Task to complete ::
In the listing below, how many lines contain the string "enol"? Reply with the number alone.

Supplied material ::
Compound: (R)-8-Oxocitronellyl enol
KEGG compound C20615

## Properties
* Formula: C10H16O2
* Exact mass: 168.115
* Mol weight: 168.2328

## Reactions
* (6E)-8-Oxogeranial + NADPH + H+ <=> (R)-8-Oxocitronellyl enol + NADP+ (R12519, EC 1.3.1.123)

## Cross-references
* PubChem: 405226289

Response to this task ::
2